30 abr 2019

Tecleando en el avión.


Fue un viernes por la noche en un bar del West Village. Uno de esos medio oscuros, en los que desde el minuto cero uno ya sabe de antemano que saldrá derrotado. Allí estábamos, sin saber yo muy bien cómo. Celebrando estar vivos y juntos. Tomando tragos más tarde de lo que debíamos y viviendo una vida que quizás no era la nuestra. O sí. What do you do, me preguntó. What do you do, le respondí yo enfatizando el you. I’m a corporate lawyer, dijo ella. I once was a corporate lawyer too, le dije. Y le conté sin adornarme demasiado cómo cuando yo fracaso lo hago a lo grande. Le expliqué que después de cinco años todavía hay días en los que me sigo preguntando cómo he llegado hasta aquí. Y por un momento, entre tímidos sorbos de Hendrick’s, pensé en lo mucho que me habría gustado ser aquel tipo que un día proyecté ser. Ese que pudiera aguantarle la mirada a este tipo de mujer.

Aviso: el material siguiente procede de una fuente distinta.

Isopentenyl diphosphate biosynthesis via DXP pathway in Granulibacter bethesdensis (strain ATCC BAA-1260 / CGDNIH1)

Class: Isoprenoid biosynthesis

Sub-pathway: isopentenyl diphosphate from 1-deoxy-D-xylulose 5-phosphate
Step 2 of 6: Bifunctional enzyme IspD/IspF, gene ispDF (GbCGDNIH1_1019), UniProt Q0BTD5, EC 2.7.7.60, 4.6.1.12
  2-C-methyl-D-erythritol 4-phosphate + CTP + H(+) = 4-CDP-2-C-methyl-D-erythritol + diphosphate [RHEA:13429]
  4-CDP-2-C-methyl-D-erythritol 2-phosphate = 2-C-methyl-D-erythritol 2,4-cyclic diphosphate + CMP [RHEA:23864]
  Cofactors: a divalent metal cation
  Evidence for the pathway: by sequence model
Step 3 of 6: 4-diphosphocytidyl-2-C-methyl-D-erythritol kinase, gene ispE (GbCGDNIH1_1848), UniProt Q0BR06, EC 2.7.1.148
  4-CDP-2-C-methyl-D-erythritol + ATP = 4-CDP-2-C-methyl-D-erythritol 2-phosphate + ADP + H(+) [RHEA:18437]
  Evidence for the pathway: by sequence model
Step 4 of 6: Bifunctional enzyme IspD/IspF, gene ispDF (GbCGDNIH1_1019), UniProt Q0BTD5, EC 2.7.7.60, 4.6.1.12
  2-C-methyl-D-erythritol 4-phosphate + CTP + H(+) = 4-CDP-2-C-methyl-D-erythritol + diphosphate [RHEA:13429]
  4-CDP-2-C-methyl-D-erythritol 2-phosphate = 2-C-methyl-D-erythritol 2,4-cyclic diphosphate + CMP [RHEA:23864]
  Cofactors: a divalent metal cation
  Function: Bifunctional enzyme that catalyzes the formation of 4-diphosphocytidyl-2-C-methyl-D-erythritol from CTP and 2-C-methyl-D-erythritol 4-phosphate (MEP) (IspD), and catalyzes the conversion of 4-diphosphocytidyl-2-C-methyl-D-erythritol 2-phosphate (CDP-ME2P) to 2-C-methyl-D-erythritol 2,4-cyclodiphosphate (ME-CPP) with a corresponding release of cytidine 5-monophosphate (CMP) (IspF).
  Evidence for the pathway: by sequence model
Step 5 of 6: 4-hydroxy-3-methylbut-2-en-1-yl diphosphate synthase (flavodoxin), gene ispG (GbCGDNIH1_0604), UniProt Q0BUK0, EC 1.17.7.3
  (2E)-4-hydroxy-3-methylbut-2-enyl diphosphate + oxidized [flavodoxin] + H2O + 2 H(+) = 2-C-methyl-D-erythritol 2,4-cyclic diphosphate + reduced [flavodoxin] [RHEA:43604]
  Cofactors: [4Fe-4S] cluster
  Function: Converts 2C-methyl-D-erythritol 2,4-cyclodiphosphate (ME-2,4cPP) into 1-hydroxy-2-methyl-2-(E)-butenyl 4-diphosphate.
  Evidence for the pathway: by sequence model
Pathway: isopentenyl diphosphate biosynthesis via DXP pathway
Organism: Paramagnetospirillum magneticum (strain ATCC 700264 / AMB-1) (Magnetospirillum magneticum)

Class: Isoprenoid biosynthesis

Sub-pathway: isopentenyl diphosphate from 1-deoxy-D-xylulose 5-phosphate
Step 2 of 6: Bifunctional enzyme IspD/IspF, gene ispDF (amb2363), UniProt Q2W4Q8, EC 2.7.7.60, 4.6.1.12
  2-C-methyl-D-erythritol 4-phosphate + CTP + H(+) = 4-CDP-2-C-methyl-D-erythritol + diphosphate [RHEA:13429]
  4-CDP-2-C-methyl-D-erythritol 2-phosphate = 2-C-methyl-D-erythritol 2,4-cyclic diphosphate + CMP [RHEA:23864]
  Cofactors: a divalent metal cation
  Function: Bifunctional enzyme that catalyzes the formation of 4-diphosphocytidyl-2-C-methyl-D-erythritol from CTP and 2-C-methyl-D-erythritol 4-phosphate (MEP) (IspD), and catalyzes the conversion of 4-diphosphocytidyl-2-C-methyl-D-erythritol 2-phosphate (CDP-ME2P) to 2-C-methyl-D-erythritol 2,4-cyclodiphosphate (ME-CPP) with a corresponding release of cytidine 5-monophosphate (CMP) (IspF).
  Evidence for the pathway: by sequence model
Step 3 of 6: 4-diphosphocytidyl-2-C-methyl-D-erythritol kinase, gene ispE (amb4435), UniProt Q2VYT6, EC 2.7.1.148
  4-CDP-2-C-methyl-D-erythritol + ATP = 4-CDP-2-C-methyl-D-erythritol 2-phosphate + ADP + H(+) [RHEA:18437]
  Evidence for the pathway: by sequence model
Step 4 of 6: Bifunctional enzyme IspD/IspF, gene ispDF (amb2363), UniProt Q2W4Q8, EC 2.7.7.60, 4.6.1.12
  2-C-methyl-D-erythritol 4-phosphate + CTP + H(+) = 4-CDP-2-C-methyl-D-erythritol + diphosphate [RHEA:13429]
  4-CDP-2-C-methyl-D-erythritol 2-phosphate = 2-C-methyl-D-erythritol 2,4-cyclic diphosphate + CMP [RHEA:23864]
  Cofactors: a divalent metal cation
  Function: Bifunctional enzyme that catalyzes the formation of 4-diphosphocytidyl-2-C-methyl-D-erythritol from CTP and 2-C-methyl-D-erythritol 4-phosphate (MEP) (IspD), and catalyzes the conversion of 4-diphosphocytidyl-2-C-methyl-D-erythritol 2-phosphate (CDP-ME2P) to 2-C-methyl-D-erythritol 2,4-cyclodiphosphate (ME-CPP) with a corresponding release of cytidine 5-monophosphate (CMP) (IspF).
  Evidence for the pathway: by sequence model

Al rato ella, cuyo anillo de compromiso se reflejaba en el cristal de mi copa vacía, se diluyó. Se evaporó como un espejismo del destino. Y yo me quedé observando a mi alrededor, tratando de digerir que, en el fondo, haga lo que haga, una parte de mí siempre echará de menos a esa otra que soñaba con hacerse un hueco en este rincón del mundo. Y me di cuenta de que, no hay vez que venga que esta ciudad no me atrape y me devore, que no me haga querer ser todo aquello que nunca fui. Que no me cree la necesidad infinita de pasar ese examen con nombre de dispensario espirituoso y tratar de mudarme a ella con cuatro corbatas y nada que perder. Que no hay un solo día que camine por aquí y no me sienta mitad aterrorizado e ínfimo, mitad completamente en casa. Porque estas calles paralelas y contiguas te engullen y te asfixian, sí, pero también te atrapan con la magia de su bendita incertidumbre. Tanto, que cuando menos te lo esperas, en lo que dura un gintónic y se esfuma una rubia, te hacen soñar despierto con convertirte en ese tipo que un día quisiste ser.